- **WHAT YOU WILL DO**:
Please repeat, from the entries that follow, the lines from the one containing "- Isopentenyldiphosphate + DMAPP" through the one containing "- 8 Isopentenyldiphosphate" exactly, adding nothing.

Stored items from a collection:
========

One subsystem of KBase model GCF_001709315.1, a genome-scale metabolic model of Pantoea agglomerans: 13 reactions and 10 genes.
The model file names no subsystems; reactions are grouped by the subsystem or pathway that their identifiers have in BiGG, VMH, KEGG or MetaCyc.

- NADPH + H+ + 1-Hydroxy-2-methyl-2-butenyl 4-diphosphate -> H2O + NADP + DMAPP in the cytosol. dimethyallyl diphosphate:NADP+ oxidoreductase (EC 1.17.1.2), encoded by BEE12_RS10140.
- Isopentenyldiphosphate <-> DMAPP in the cytosol. Isopentenyl-diphosphate delta3-delta2-isomerase (EC 5.3.3.2), encoded by BEE12_RS12960.
- Isopentenyldiphosphate + DMAPP -> PPi + H+ + Geranyldiphosphate in the cytosol. Dimethylallyl-diphosphate:isopentenyl-diphosphate (EC 2.5.1.1), encoded by BEE12_RS11495 and BEE12_RS19690 and BEE12_RS09155.
- Isopentenyldiphosphate + Geranyldiphosphate -> PPi + H+ + Farnesyldiphosphate in the cytosol. Geranyl-diphosphate:isopentenyl-diphosphate geranyltrans-transferase (EC 2.5.1.10), encoded by BEE12_RS11495 and BEE12_RS19690 and BEE12_RS09155.
- Isopentenyldiphosphate + Farnesyldiphosphate -> PPi + H+ + Geranylgeranyl diphosphate in the cytosol. trans,trans-Farnesyl-diphosphate:isopentenyl-diphosphate farnesyltranstransferase (EC 2.5.1.29), encoded by BEE12_RS09155 or BEE12_RS19690.
- 8 Isopentenyldiphosphate + Farnesyldiphosphate <-> 8 PPi + 8 H+ + Bactoprenyl diphosphate in the cytosol. Undecaprenyl diphosphate synthase (EC 2.5.1.31), encoded by BEE12_RS10720.
- NADP + 2-C-methyl-D-erythritol4-phosphate <-> NADPH + H+ + 1-deoxy-D-xylulose5-phosphate in the cytosol. 1-Deoxy-D-xylulose-5-phosphate isomeroreductase (EC 1.1.1.267), encoded by BEE12_RS10715.
- NADH + H+ + 1-Hydroxy-2-methyl-2-butenyl 4-diphosphate -> H2O + NAD + DMAPP in the cytosol. 1-hydroxy-2-methyl-2-(E)-butenyl 4-diphosphate reductase (dmpp) (EC 1.17.1.2), encoded by BEE12_RS10140.
- NADH + H+ + 1-Hydroxy-2-methyl-2-butenyl 4-diphosphate -> H2O + NAD + Isopentenyldiphosphate in the cytosol. isopentenyl-diphosphate:NAD+ oxidoreductase (EC 1.17.1.2), encoded by BEE12_RS10140.
- CTP + 2-C-methyl-D-erythritol4-phosphate <-> PPi + 4--cytidine5-diphospho-2-C-methyl-D-erythritol in the cytosol. CTP: 2-C-Methyl-D-erythritol 4-phosphate cytidylyltransferase (EC 2.7.7.60), encoded by BEE12_RS02785.
- ATP + 4--cytidine5-diphospho-2-C-methyl-D-erythritol <-> ADP + H+ + 2-phospho-4--cytidine5-diphospho-2-C-methyl-D-erythritol in the cytosol. ATP:4-(Cytidine 5'-diphospho)-2-C-methyl-D-erythritol 2-phosphotransferase (EC 2.7.1.148), encoded by BEE12_RS15030.
- 2-phospho-4--cytidine5-diphospho-2-C-methyl-D-erythritol <-> CMP + 2-C-methyl-D-erythritol2-4-cyclodiphosphate in the cytosol. 2-Phospho-4-(cytidine 5'-diphospho)-2-C-methyl-D-erythritol CMP-lyase (cyclizing) (EC 4.6.1.12), encoded by BEE12_RS02780.
- NADPH + H+ + 1-Hydroxy-2-methyl-2-butenyl 4-diphosphate -> H2O + NADP + Isopentenyldiphosphate in the cytosol. isopentenyl-diphosphate:NAD(P)+ oxidoreductase (EC 1.17.1.2), encoded by BEE12_RS10140.

Genes: BEE12_RS10140, BEE12_RS09155, BEE12_RS19690, BEE12_RS10715, BEE12_RS12960, BEE12_RS02780, BEE12_RS15030, BEE12_RS02785, BEE12_RS11495, BEE12_RS10720

Subsystem: Terpenoid backbone biosynthesis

========

- **RESPONSE BOX**:
- Isopentenyldiphosphate + DMAPP -> PPi + H+ + Geranyldiphosphate in the cytosol. Dimethylallyl-diphosphate:isopentenyl-diphosphate (EC 2.5.1.1), encoded by BEE12_RS11495 and BEE12_RS19690 and BEE12_RS09155.
- Isopentenyldiphosphate + Geranyldiphosphate -> PPi + H+ + Farnesyldiphosphate in the cytosol. Geranyl-diphosphate:isopentenyl-diphosphate geranyltrans-transferase (EC 2.5.1.10), encoded by BEE12_RS11495 and BEE12_RS19690 and BEE12_RS09155.
- Isopentenyldiphosphate + Farnesyldiphosphate -> PPi + H+ + Geranylgeranyl diphosphate in the cytosol. trans,trans-Farnesyl-diphosphate:isopentenyl-diphosphate farnesyltranstransferase (EC 2.5.1.29), encoded by BEE12_RS09155 or BEE12_RS19690.
- 8 Isopentenyldiphosphate + Farnesyldiphosphate <-> 8 PPi + 8 H+ + Bactoprenyl diphosphate in the cytosol. Undecaprenyl diphosphate synthase (EC 2.5.1.31), encoded by BEE12_RS10720.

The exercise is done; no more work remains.